25th Day of Lent
Beloved. Any honest reading or hearing of the Passion account, especially tonight’s, will lead a person to the conviction that Jesus was innocent of any of the charges –and, of course, knowing all of Scripture and who Jesus is, we know that Jesus is the holy and sinless God Himself who cannot sin—but how many times is Jesus’ innocence proclaimed in tonight’s reading? Pilate told the Jews after examining Jesus: I have found in this man no basis for the charges you are bringing against Him. Herod did not either…See, He has done nothing worthy of death.
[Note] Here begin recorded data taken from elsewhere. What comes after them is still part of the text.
Valine, leucine and isoleucine degradation in Sphingomonas indica Dd16
Subsystem of EMBL GEMs Sphingomonas indica Dd16, a genome-scale metabolic model of Sphingomonas indica Dd16. It holds 4 reactions and 2 genes.
The model file names no subsystems; reactions are grouped by the subsystem or pathway that their identifiers have in BiGG, VMH, KEGG or MetaCyc.

reaction | equation | compartment | EC | gene rule | PMID
ECOAH12: 3-hydroxyacyl-CoA dehydratase (3-hydroxyisobutyryl-CoA) (mitochondria) | H2O + 2-Methylprop-2-enoyl-CoA => (S)-3-Hydroxyisobutyryl-CoA | cytosol | 4.2.1.17 | - | -
ECOAH9ir: 2 Methylprop 2 enoyl CoA  2 Methylbut 2 enoyl CoA | H2O + Trans-2-Methylbut-2-enoyl-CoA <=> (S)-3-Hydroxy-2-methylbutyryl-CoA | cytosol | 4.2.1.17 | - | -
HACD9: 3 hydroxyacyl CoA dehydrogenase  2 Methylacetoacetyl CoA | Nicotinamide adenine dinucleotide + (S)-3-Hydroxy-2-methylbutyryl-CoA <=> H+ + Nicotinamide adenine dinucleotide - reduced + 2-Methyl-3-acetoacetyl-CoA | cytosol | 1.1.1.35 | - | -
MACCOAT: 2-Methylacetyl-CoA thiolase | Coenzyme A + 2-Methyl-3-acetoacetyl-CoA => Acetyl-CoA + Propanoyl-CoA | cytosol | 2.3.1.9 | WP_085217447.1 or WP_085219125.1 | -
Organism: Lupinus albus
Source: MapMan bin assignment (PLAZA 5.0)

Genes assigned to this bin (4):
Lalb_Chr13g0296201, Lalb_Chr06g0164111, Lalb_Chr13g0300481, Lalb_Chr02g0145351

MapMan bin: Photosynthesis > photophosphorylation > photosystem II > photosynthetic acclimation > acclimation factor activities > light-responsive regulatory protein (SEP)
Identifier: 1.1.1.5.5.3
Parent terms: is a Photosynthesis > photophosphorylation > photosystem II > photosynthetic acclimation > acclimation factor activities
Ligand: AT5G39130
Organism: Arabidopsis thaliana

Receptors in cell-cell communication lists:
1. BG_PPAP: listed by PlantPhoneDB; from STRING
L-lysine biosynthesis via DAP pathway in Enterococcus hirae ATCC 9790

Class: Amino-acid biosynthesis. Proteins placed by automatic annotation (unreviewed entries).

Sub-pathway: (S)-tetrahydrodipicolinate from L-aspartate
Step 1 of 4: aspartate kinase (EC 2.7.2.4). Genes: EHR_03080 (I6RYZ6)
  L-aspartate + ATP = 4-phospho-L-aspartate + ADP [RHEA:23776]
Step 2 of 4: aspartate-semialdehyde dehydrogenase (EC 1.2.1.11). Genes: asd (EHR_03085, I6T4M5)
  L-aspartate 4-semialdehyde + phosphate + NADP(+) = 4-phospho-L-aspartate + NADPH + H(+) [RHEA:24284]
Step 3 of 4: 4-hydroxy-tetrahydrodipicolinate synthase (EC 4.3.3.7). Genes: dapA (EHR_03105, I6RZ02)
  L-aspartate 4-semialdehyde + pyruvate = (2S,4S)-4-hydroxy-2,3,4,5-tetrahydrodipicolinate + H2O + H(+) [RHEA:34171]

Sub-pathway: LL-2,6-diaminopimelate from (S)-tetrahydrodipicolinate (succinylase route)
Step 3 of 3: succinyl-diaminopimelate desuccinylase (EC 3.5.1.18). Genes: EHR_08425 (I6S1R9)
  N-succinyl-(2S,6S)-2,6-diaminopimelate + H2O = (2S,6S)-2,6-diaminopimelate + succinate [RHEA:22608]

Sub-pathway: DL-2,6-diaminopimelate from LL-2,6-diaminopimelate
Step 1 of 1: diaminopimelate epimerase (EC 5.1.1.7). Genes: dapF (EHR_03110, I6T4N1)
  (2S,6S)-2,6-diaminopimelate = meso-2,6-diaminopimelate [RHEA:15393]

Sub-pathway: L-lysine from DL-2,6-diaminopimelate
Step 1 of 1: diaminopimelate decarboxylase (EC 4.1.1.20). Genes: lysA (EHR_03115, I6SW20)
  meso-2,6-diaminopimelate + H(+) = L-lysine + CO2 [RHEA:15101]
L-lysine biosynthesis via DAP pathway in Aurantiacibacter atlanticus

Class: Amino-acid biosynthesis. Proteins placed by automatic annotation (unreviewed entries).

Sub-pathway: (S)-tetrahydrodipicolinate from L-aspartate
Step 1 of 4: aspartate kinase (EC 2.7.2.4). Genes: CP97_00780 (A0A0H4VCS2)
  L-aspartate + ATP = 4-phospho-L-aspartate + ADP [RHEA:23776]
Step 2 of 4: aspartate-semialdehyde dehydrogenase (EC 1.2.1.11). Genes: asd (CP97_07840, A0A0H4VBC3)
  L-aspartate 4-semialdehyde + phosphate + NADP(+) = 4-phospho-L-aspartate + NADPH + H(+) [RHEA:24284]
Step 3 of 4: 4-hydroxy-tetrahydrodipicolinate synthase (EC 4.3.3.7). Genes: dapA (CP97_07505, A0A0H4VXQ7)
  L-aspartate 4-semialdehyde + pyruvate = (2S,4S)-4-hydroxy-2,3,4,5-tetrahydrodipicolinate + H2O + H(+) [RHEA:34171]
Step 4 of 4: 4-hydroxy-tetrahydrodipicolinate reductase (EC 1.17.1.8). Genes: dapB (CP97_04125, A0A0H4VEY3)
  (S)-2,3,4,5-tetrahydrodipicolinate + NAD(+) + H2O = (2S,4S)-4-hydroxy-2,3,4,5-tetrahydrodipicolinate + NADH + H(+) [RHEA:35323]
  (S)-2,3,4,5-tetrahydrodipicolinate + NADP(+) + H2O = (2S,4S)-4-hydroxy-2,3,4,5-tetrahydrodipicolinate + NADPH + H(+) [RHEA:35331]

Sub-pathway: LL-2,6-diaminopimelate from (S)-tetrahydrodipicolinate (succinylase route)
Step 1 of 3: 2,3,4,5-tetrahydropyridine-2,6-dicarboxylate N-succinyltransferase (EC 2.3.1.117). Genes: dapD (CP97_12875, A0A0H4VEG5)
  (S)-2,3,4,5-tetrahydrodipicolinate + succinyl-CoA + H2O = (S)-2-succinylamino-6-oxoheptanedioate + CoA [RHEA:17325]
Step 3 of 3: succinyl-diaminopimelate desuccinylase (EC 3.5.1.18). Genes: dapE (CP97_04095, A0A0H4VEX7)
  N-succinyl-(2S,6S)-2,6-diaminopimelate + H2O = (2S,6S)-2,6-diaminopimelate + succinate [RHEA:22608]

Sub-pathway: DL-2,6-diaminopimelate from LL-2,6-diaminopimelate
Step 1 of 1: diaminopimelate epimerase (EC 5.1.1.7). Genes: dapF (CP97_08745, A0A0H4VG53)
  (2S,6S)-2,6-diaminopimelate = meso-2,6-diaminopimelate [RHEA:15393]

Sub-pathway: L-lysine from DL-2,6-diaminopimelate
Step 1 of 1: diaminopimelate decarboxylase (EC 4.1.1.20). Genes: lysA (CP97_06530, A0A0H4VFA3)
  meso-2,6-diaminopimelate + H(+) = L-lysine + CO2 [RHEA:15101]
L-lysine biosynthesis via DAP pathway in Treponema primitia ZAS-2

Class: Amino-acid biosynthesis. Proteins placed by automatic annotation (unreviewed entries).

Sub-pathway: (S)-tetrahydrodipicolinate from L-aspartate
Step 1 of 4: aspartate kinase (EC 2.7.2.4). Genes: TREPR_2974 (F5YNK9)
  L-aspartate + ATP = 4-phospho-L-aspartate + ADP [RHEA:23776]
Step 1 of 4: aspartate kinase (EC 2.7.2.4); homoserine dehydrogenase (EC 1.1.1.3). Genes: TREPR_2791 (F5YPZ7)
  L-aspartate + ATP = 4-phospho-L-aspartate + ADP [RHEA:23776]
  L-homoserine + NADP(+) = L-aspartate 4-semialdehyde + NADPH + H(+) [RHEA:15761]
  L-homoserine + NAD(+) = L-aspartate 4-semialdehyde + NADH + H(+) [RHEA:15757]
Step 3 of 4: 4-hydroxy-tetrahydrodipicolinate synthase (EC 4.3.3.7). Genes: dapA (TREPR_2976, F5YNK7)
  L-aspartate 4-semialdehyde + pyruvate = (2S,4S)-4-hydroxy-2,3,4,5-tetrahydrodipicolinate + H2O + H(+) [RHEA:34171]

Sub-pathway: LL-2,6-diaminopimelate from (S)-tetrahydrodipicolinate (aminotransferase route)
Step 1 of 1: LL-diaminopimelate aminotransferase (EC 2.6.1.83). Genes: dapL (TREPR_1185, F5YGU3)
  (2S,6S)-2,6-diaminopimelate + 2-oxoglutarate = (S)-2,3,4,5-tetrahydrodipicolinate + L-glutamate + H2O + H(+) [RHEA:23988]

Not placed at a step:
Other members. Genes: asd (TREPR_2977, F5YNK6)
L-lysine biosynthesis via DAP pathway in Clostridium gasigenes

Class: Amino-acid biosynthesis. Proteins placed by automatic annotation (unreviewed entries).

Sub-pathway: (S)-tetrahydrodipicolinate from L-aspartate
Step 1 of 4: aspartate kinase (EC 2.7.2.4). Genes: SAMN04488529_10351 (A0A1H0R6C6)
  L-aspartate + ATP = 4-phospho-L-aspartate + ADP [RHEA:23776]
Step 2 of 4: aspartate-semialdehyde dehydrogenase (EC 1.2.1.11). Genes: asd (SAMN04488529_110114, A0A1H0UGV2)
  L-aspartate 4-semialdehyde + phosphate + NADP(+) = 4-phospho-L-aspartate + NADPH + H(+) [RHEA:24284]
Step 3 of 4: 4-hydroxy-tetrahydrodipicolinate synthase (EC 4.3.3.7). Genes: dapA (SAMN04488529_110113, A0A1H0UG78)
  L-aspartate 4-semialdehyde + pyruvate = (2S,4S)-4-hydroxy-2,3,4,5-tetrahydrodipicolinate + H2O + H(+) [RHEA:34171]
Step 4 of 4: 4-hydroxy-tetrahydrodipicolinate reductase (EC 1.17.1.8). Genes: dapB (SAMN04488529_110112, A0A1H0UGR5)
  (S)-2,3,4,5-tetrahydrodipicolinate + NAD(+) + H2O = (2S,4S)-4-hydroxy-2,3,4,5-tetrahydrodipicolinate + NADH + H(+) [RHEA:35323]
  (S)-2,3,4,5-tetrahydrodipicolinate + NADP(+) + H2O = (2S,4S)-4-hydroxy-2,3,4,5-tetrahydrodipicolinate + NADPH + H(+) [RHEA:35331]

Sub-pathway: LL-2,6-diaminopimelate from (S)-tetrahydrodipicolinate (aminotransferase route)
Step 1 of 1: LL-diaminopimelate aminotransferase (EC 2.6.1.83). Genes: dapL (SAMN04488529_103209, A0A1H0RIC5)
  (2S,6S)-2,6-diaminopimelate + 2-oxoglutarate = (S)-2,3,4,5-tetrahydrodipicolinate + L-glutamate + H2O + H(+) [RHEA:23988]

Sub-pathway: DL-2,6-diaminopimelate from LL-2,6-diaminopimelate
Step 1 of 1: diaminopimelate epimerase (EC 5.1.1.7). Genes: dapF (SAMN04488529_103208, A0A1H0RJX3)
  (2S,6S)-2,6-diaminopimelate = meso-2,6-diaminopimelate [RHEA:15393]

Sub-pathway: L-lysine from DL-2,6-diaminopimelate
Step 1 of 1: diaminopimelate decarboxylase (EC 4.1.1.20). Genes: lysA (SAMN04488529_102157, A0A1H0Q2T7)
  meso-2,6-diaminopimelate + H(+) = L-lysine + CO2 [RHEA:15101]
L-lysine biosynthesis via DAP pathway in Maribellus comscasis

Class: Amino-acid biosynthesis. Proteins placed by automatic annotation (unreviewed entries).

Sub-pathway: (S)-tetrahydrodipicolinate from L-aspartate
Step 1 of 4: aspartate kinase (EC 2.7.2.4). Genes: GM418_16810 (A0A6I6JYL2), GM418_14755 (A0A6I6K0F6)
  L-aspartate + ATP = 4-phospho-L-aspartate + ADP [RHEA:23776]
Step 1 of 4: aspartate kinase (EC 2.7.2.4); homoserine dehydrogenase (EC 1.1.1.3). Genes: thrA (GM418_22685, A0A6I6K8I2)
  L-aspartate + ATP = 4-phospho-L-aspartate + ADP [RHEA:23776]
  L-homoserine + NAD(+) = L-aspartate 4-semialdehyde + NADH + H(+) [RHEA:15757]
  L-homoserine + NADP(+) = L-aspartate 4-semialdehyde + NADPH + H(+) [RHEA:15761]
Step 2 of 4: aspartate-semialdehyde dehydrogenase (EC 1.2.1.11). Genes: asd (GM418_14455, A0A6I6JPD3)
  L-aspartate 4-semialdehyde + phosphate + NADP(+) = 4-phospho-L-aspartate + NADPH + H(+) [RHEA:24284]
Step 3 of 4: 4-hydroxy-tetrahydrodipicolinate synthase (EC 4.3.3.7). Genes: dapA (GM418_25205, A0A6I6JUN6)
  L-aspartate 4-semialdehyde + pyruvate = (2S,4S)-4-hydroxy-2,3,4,5-tetrahydrodipicolinate + H2O + H(+) [RHEA:34171]

Sub-pathway: LL-2,6-diaminopimelate from (S)-tetrahydrodipicolinate (aminotransferase route)
Step 1 of 1: LL-diaminopimelate aminotransferase (EC 2.6.1.83). Genes: dapL (GM418_09530, A0A6I6JRN4)
  (2S,6S)-2,6-diaminopimelate + 2-oxoglutarate = (S)-2,3,4,5-tetrahydrodipicolinate + L-glutamate + H2O + H(+) [RHEA:23988]

Sub-pathway: LL-2,6-diaminopimelate from (S)-tetrahydrodipicolinate (succinylase route)
Step 3 of 3: succinyl-diaminopimelate desuccinylase (EC 3.5.1.18). Genes: GM418_27090 (A0A6I6K3P3)
  N-succinyl-(2S,6S)-2,6-diaminopimelate + H2O = (2S,6S)-2,6-diaminopimelate + succinate [RHEA:22608]

Sub-pathway: DL-2,6-diaminopimelate from LL-2,6-diaminopimelate
Step 1 of 1: diaminopimelate epimerase (EC 5.1.1.7). Genes: dapF (GM418_09535, A0A6I6JS30)
  (2S,6S)-2,6-diaminopimelate = meso-2,6-diaminopimelate [RHEA:15393]

Sub-pathway: L-lysine from DL-2,6-diaminopimelate
Step 1 of 1: diaminopimelate decarboxylase (EC 4.1.1.20). Genes: lysA (GM418_09540, A0A6I6JN79)
  meso-2,6-diaminopimelate + H(+) = L-lysine + CO2 [RHEA:15101]
Organism: Qingshengfaniella alkalisoli. Proteins placed by automatic annotation (unreviewed entries).

Sub-pathway: (S)-tetrahydrodipicolinate from L-aspartate
Step 1 of 4: aspartate kinase (EC 2.7.2.4). Genes: FPZ52_07650 (A0A5B8I755)
  L-aspartate + ATP = 4-phospho-L-aspartate + ADP [RHEA:23776]
Step 2 of 4: aspartate-semialdehyde dehydrogenase (EC 1.2.1.11). Genes: asd (FPZ52_09235, A0A5B8I7J8)
  L-aspartate 4-semialdehyde + phosphate + NADP(+) = 4-phospho-L-aspartate + NADPH + H(+) [RHEA:24284]
Step 3 of 4: 4-hydroxy-tetrahydrodipicolinate synthase (EC 4.3.3.7). Genes: dapA (FPZ52_09900, A0A5B8J637)
  L-aspartate 4-semialdehyde + pyruvate = (2S,4S)-4-hydroxy-2,3,4,5-tetrahydrodipicolinate + H2O + H(+) [RHEA:34171]
Step 4 of 4: 4-hydroxy-tetrahydrodipicolinate reductase (EC 1.17.1.8). Genes: dapB (FPZ52_01195, A0A5B8IU48)
  (S)-2,3,4,5-tetrahydrodipicolinate + NADP(+) + H2O = (2S,4S)-4-hydroxy-2,3,4,5-tetrahydrodipicolinate + NADPH + H(+) [RHEA:35331]
  (S)-2,3,4,5-tetrahydrodipicolinate + NAD(+) + H2O = (2S,4S)-4-hydroxy-2,3,4,5-tetrahydrodipicolinate + NADH + H(+) [RHEA:35323]

Sub-pathway: LL-2,6-diaminopimelate from (S)-tetrahydrodipicolinate (succinylase route)
Step 1 of 3: 2,3,4,5-tetrahydropyridine-2,6-dicarboxylate N-succinyltransferase (EC 2.3.1.117). Genes: dapD (FPZ52_10780, A0A5B8IVB0)
  (S)-2,3,4,5-tetrahydrodipicolinate + succinyl-CoA + H2O = (S)-2-succinylamino-6-oxoheptanedioate + CoA [RHEA:17325]
Step 3 of 3: succinyl-diaminopimelate desuccinylase (EC 3.5.1.18). Genes: dapE (FPZ52_10615, A0A5B8J6F9)
  N-succinyl-(2S,6S)-2,6-diaminopimelate + H2O = (2S,6S)-2,6-diaminopimelate + succinate [RHEA:22608]

Sub-pathway: DL-2,6-diaminopimelate from LL-2,6-diaminopimelate
Step 1 of 1: diaminopimelate epimerase (EC 5.1.1.7). Genes: dapF (FPZ52_08615, A0A5B8I8H5)
  (2S,6S)-2,6-diaminopimelate = meso-2,6-diaminopimelate [RHEA:15393]

Pathway: L-lysine biosynthesis via DAP pathway (amino-acid biosynthesis) in Qingshengfaniella alkalisoli.
Organism: Mycobacterium shigaense. Proteins placed by automatic annotation (unreviewed entries).

Sub-pathway: (S)-tetrahydrodipicolinate from L-aspartate
Step 1 of 4: aspartate kinase (EC 2.7.2.4). Genes: ask (MSG_04716, A0A1Z4EPE4)
  L-aspartate + ATP = 4-phospho-L-aspartate + ADP [RHEA:23776]
Step 2 of 4: aspartate-semialdehyde dehydrogenase (EC 1.2.1.11). Genes: asd (MSG_04715, A0A1Z4EPA1)
  L-aspartate 4-semialdehyde + phosphate + NADP(+) = 4-phospho-L-aspartate + NADPH + H(+) [RHEA:24284]
Step 3 of 4: 4-hydroxy-tetrahydrodipicolinate synthase (EC 4.3.3.7). Genes: dapA_1 (MSG_01779, A0A1Z4EG69)
  L-aspartate 4-semialdehyde + pyruvate = (2S,4S)-4-hydroxy-2,3,4,5-tetrahydrodipicolinate + H2O + H(+) [RHEA:34171]
Step 4 of 4: 4-hydroxy-tetrahydrodipicolinate reductase (EC 1.17.1.8). Genes: dapB_3 (MSG_01756, A0A1Z4EG20)
  (S)-2,3,4,5-tetrahydrodipicolinate + NADP(+) + H2O = (2S,4S)-4-hydroxy-2,3,4,5-tetrahydrodipicolinate + NADPH + H(+) [RHEA:35331]
  (S)-2,3,4,5-tetrahydrodipicolinate + NAD(+) + H2O = (2S,4S)-4-hydroxy-2,3,4,5-tetrahydrodipicolinate + NADH + H(+) [RHEA:35323]

Sub-pathway: LL-2,6-diaminopimelate from (S)-tetrahydrodipicolinate (succinylase route)
Step 1 of 3: 2,3,4,5-tetrahydropyridine-2,6-dicarboxylate N-succinyltransferase (EC 2.3.1.117). Genes: dapD (MSG_03796, A0A1Z4ELX6)
  (S)-2,3,4,5-tetrahydrodipicolinate + succinyl-CoA + H2O = (S)-2-succinylamino-6-oxoheptanedioate + CoA [RHEA:17325]

Sub-pathway: DL-2,6-diaminopimelate from LL-2,6-diaminopimelate
Step 1 of 1: diaminopimelate epimerase (EC 5.1.1.7). Genes: dapF (MSG_01804, A0A1Z4EG73)
  (2S,6S)-2,6-diaminopimelate = meso-2,6-diaminopimelate [RHEA:15393]

Sub-pathway: L-lysine from DL-2,6-diaminopimelate
Step 1 of 1: diaminopimelate decarboxylase (EC 4.1.1.20). Genes: lysA_1 (MSG_03682, A0A1Z4ELG7), lysA_2 (MSG_03992, A0A1Z4EMJ9)
  meso-2,6-diaminopimelate + H(+) = L-lysine + CO2 [RHEA:15101]

Pathway: L-lysine biosynthesis via DAP pathway (amino-acid biosynthesis) in Mycobacterium shigaense.
Organism: Streptomyces himastatinicus ATCC 53653. Proteins placed by automatic annotation (unreviewed entries).

Sub-pathway: (S)-tetrahydrodipicolinate from L-aspartate
Step 1 of 4: aspartate kinase (EC 2.7.2.4). Genes: SSOG_04619 (D9WAA9)
  L-aspartate + ATP = 4-phospho-L-aspartate + ADP [RHEA:23776]
Step 2 of 4: aspartate-semialdehyde dehydrogenase (EC 1.2.1.11). Genes: asd (SSOG_04620, D9WAB0), asd (SSOG_05821, D9WRI7)
  L-aspartate 4-semialdehyde + phosphate + NADP(+) = 4-phospho-L-aspartate + NADPH + H(+) [RHEA:24284]
Step 3 of 4: 4-hydroxy-tetrahydrodipicolinate synthase (EC 4.3.3.7). Genes: dapA (SSOG_00156, D9W688), dapA (SSOG_02531, D9WA03), dapA (SSOG_06741, D9WBX9)
  L-aspartate 4-semialdehyde + pyruvate = (2S,4S)-4-hydroxy-2,3,4,5-tetrahydrodipicolinate + H2O + H(+) [RHEA:34171]
Step 4 of 4: 4-hydroxy-tetrahydrodipicolinate reductase (EC 1.17.1.8). Genes: dapB (SSOG_02536, D9WA08)
  (S)-2,3,4,5-tetrahydrodipicolinate + NAD(+) + H2O = (2S,4S)-4-hydroxy-2,3,4,5-tetrahydrodipicolinate + NADH + H(+) [RHEA:35323]
  (S)-2,3,4,5-tetrahydrodipicolinate + NADP(+) + H2O = (2S,4S)-4-hydroxy-2,3,4,5-tetrahydrodipicolinate + NADPH + H(+) [RHEA:35331]

Sub-pathway: LL-2,6-diaminopimelate from (S)-tetrahydrodipicolinate (succinylase route)
Step 1 of 3: 2,3,4,5-tetrahydropyridine-2,6-dicarboxylate N-succinyltransferase (EC 2.3.1.117). Genes: dapD (SSOG_06740, D9WBX8)
  (S)-2,3,4,5-tetrahydrodipicolinate + succinyl-CoA + H2O = (S)-2-succinylamino-6-oxoheptanedioate + CoA [RHEA:17325]

Sub-pathway: DL-2,6-diaminopimelate from LL-2,6-diaminopimelate
Step 1 of 1: diaminopimelate epimerase (EC 5.1.1.7). Genes: dapF (SSOG_02488, D9W9W0)
  (2S,6S)-2,6-diaminopimelate = meso-2,6-diaminopimelate [RHEA:15393]

Sub-pathway: L-lysine from DL-2,6-diaminopimelate
Step 1 of 1: diaminopimelate decarboxylase (EC 4.1.1.20). Genes: lysA (SSOG_02960, D9WG30)
  meso-2,6-diaminopimelate + H(+) = L-lysine + CO2 [RHEA:15101]

Pathway: L-lysine biosynthesis via DAP pathway (amino-acid biosynthesis) in Streptomyces himastatinicus ATCC 53653.
L-lysine biosynthesis via DAP pathway in Botryobasidium botryosum FD-172 SS1

Class: Amino-acid biosynthesis. Proteins placed by automatic annotation (unreviewed entries).

Sub-pathway: (S)-tetrahydrodipicolinate from L-aspartate
Step 2 of 4: aspartate-semialdehyde dehydrogenase (EC 1.2.1.11). Genes: BOTBODRAFT_292651 (A0A067MUC9)
  L-aspartate 4-semialdehyde + phosphate + NADP(+) = 4-phospho-L-aspartate + NADPH + H(+) [RHEA:24284]
L-lysine biosynthesis via DAP pathway in Propionibacterium australiense

Class: Amino-acid biosynthesis. Proteins placed by automatic annotation (unreviewed entries).

Sub-pathway: (S)-tetrahydrodipicolinate from L-aspartate
Step 1 of 4: aspartate kinase (EC 2.7.2.4). Genes: PROPAUS_1212 (A0A383S636)
  L-aspartate + ATP = 4-phospho-L-aspartate + ADP [RHEA:23776]
Step 3 of 4: 4-hydroxy-tetrahydrodipicolinate synthase (EC 4.3.3.7). Genes: PROPAUS_0016 (A0A383S360), dapA (PROPAUS_1447, A0A383S6B9)
  L-aspartate 4-semialdehyde + pyruvate = (2S,4S)-4-hydroxy-2,3,4,5-tetrahydrodipicolinate + H2O + H(+) [RHEA:34171]
Step 4 of 4: 4-hydroxy-tetrahydrodipicolinate reductase (EC 1.17.1.8). Genes: dapB (PROPAUS_0669, A0A383S5B1)
  (S)-2,3,4,5-tetrahydrodipicolinate + NADP(+) + H2O = (2S,4S)-4-hydroxy-2,3,4,5-tetrahydrodipicolinate + NADPH + H(+) [RHEA:35331]
  (S)-2,3,4,5-tetrahydrodipicolinate + NAD(+) + H2O = (2S,4S)-4-hydroxy-2,3,4,5-tetrahydrodipicolinate + NADH + H(+) [RHEA:35323]

Sub-pathway: LL-2,6-diaminopimelate from (S)-tetrahydrodipicolinate (succinylase route)
Step 1 of 3: 2,3,4,5-tetrahydropyridine-2,6-dicarboxylate N-succinyltransferase (EC 2.3.1.117). Genes: dapD (PROPAUS_1455, A0A383S8E6)
  (S)-2,3,4,5-tetrahydrodipicolinate + succinyl-CoA + H2O = (S)-2-succinylamino-6-oxoheptanedioate + CoA [RHEA:17325]

Sub-pathway: DL-2,6-diaminopimelate from LL-2,6-diaminopimelate
Step 1 of 1: diaminopimelate epimerase (EC 5.1.1.7). Genes: dapF (PROPAUS_0749, A0A383S492)
  (2S,6S)-2,6-diaminopimelate = meso-2,6-diaminopimelate [RHEA:15393]

Sub-pathway: L-lysine from DL-2,6-diaminopimelate
Step 1 of 1: diaminopimelate decarboxylase (EC 4.1.1.20). Genes: lysA (PROPAUS_0268, A0A383S3Y2)
  meso-2,6-diaminopimelate + H(+) = L-lysine + CO2 [RHEA:15101]
Organism: Digitaria exilis
Source: MapMan bin assignment (PLAZA 5.0)

Genes assigned to this bin (2):
- Dexi9B01G0043220
- Dexi9A01G0043940

MapMan bin: RNA processing > RNA modification > N6-threonylcarbamoylation > threonylcarbamoyl-AMP synthase (SUA5)
Identifier: 16.5.2.1
Parent terms: is a RNA processing > RNA modification > N6-threonylcarbamoylation
Organism: Daucus carota
Source: MapMan bin assignment (PLAZA 5.0)

Genes assigned to this bin (1):
- DCAR_007633

MapMan bin: Amino acid metabolism > biosynthesis > aspartate family > aspartate-derived amino acids > threonine > threonine synthase
Identifier: 4.1.2.2.7.1
Parent terms: is a Amino acid metabolism > biosynthesis > aspartate family > aspartate-derived amino acids > threonine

Pilate’s wife told him: Have nothing to do with that righteous man. Pilate asked the crowd screaming for Jesus’ blood: Why? What has He done wrong? When they continued shouting to crucify Jesus, Pilate responded: Why what evil has He done? I found no grounds for sentencing Him to death. After Jesus was beaten and mocked and Pilate had Him brought before the crowds, he said: Look, I am bringing Him out to you to let you know that I find no basis for a charge against Him. When the Jews agitated the crowds to demand Jesus be crucified, Pilate again told them: Take Him yourselves and crucify Him, for I find no basis for a charge against Him. And then there was Pilate’s great act of declaring Jesus’ innocence: He took water, washed his hands in front of the crowd, and said, “I am innocent of this righteous man’s blood. It is your responsibility.” So here is Jesus—an innocent man, a man recognized as righteous by two heathen Romans—sentenced and condemned to death. Seven times Jesus’ innocence, even His righteousness was proclaimed, and yet He is still condemned and sentenced to death. And that’s where we have that very sad and ominous sounding first verse of our text: and they led Him out to crucify Him.
The order was given: Ibis ad crucem! Away to the cross! And as the Roman soldiers were leading Jesus out of the city in order to crucify Him, Jesus was carrying His cross. This was the last bitter part of the Lord’s path that would lead, in the end, to our salvation. What a scene we have here—Jesus is carrying His own instrument of torture and death to His place of torment and execution. Jesus winds His way through the city and goes out of the city gates. Who can even begin to imagine what the holy, sinless Son of God is enduring, physically and in His soul? The salvation of the world is so close but yet, the greatest agonies are just ahead. And as the very God Himself, Jesus knows that. He knows not only the physical sufferings that await Him—most people would have some sort of inkling of that, but probably not to the fullest extent of its agony—but He knows that on the cross the agonies of hell await as He will be forsaken by the Father. But what is Jesus doing? He is patiently and willingly bearing the cross. Patiently and willingly He is enduring this great shame and suffering. As we see Jesus carrying the cross to that place of torture and execution, we are seeing something that He is willingly doing for us and our salvation. Remember, with a single word in the Garden at His arrest, He felled the soldiers. He is still the same almighty God. These events, what He is enduring, are not things done to Him outside of His control. Instead, as the almighty God, He is allowing, patiently enduring them; He is willingly enduring them—for us and for our salvation.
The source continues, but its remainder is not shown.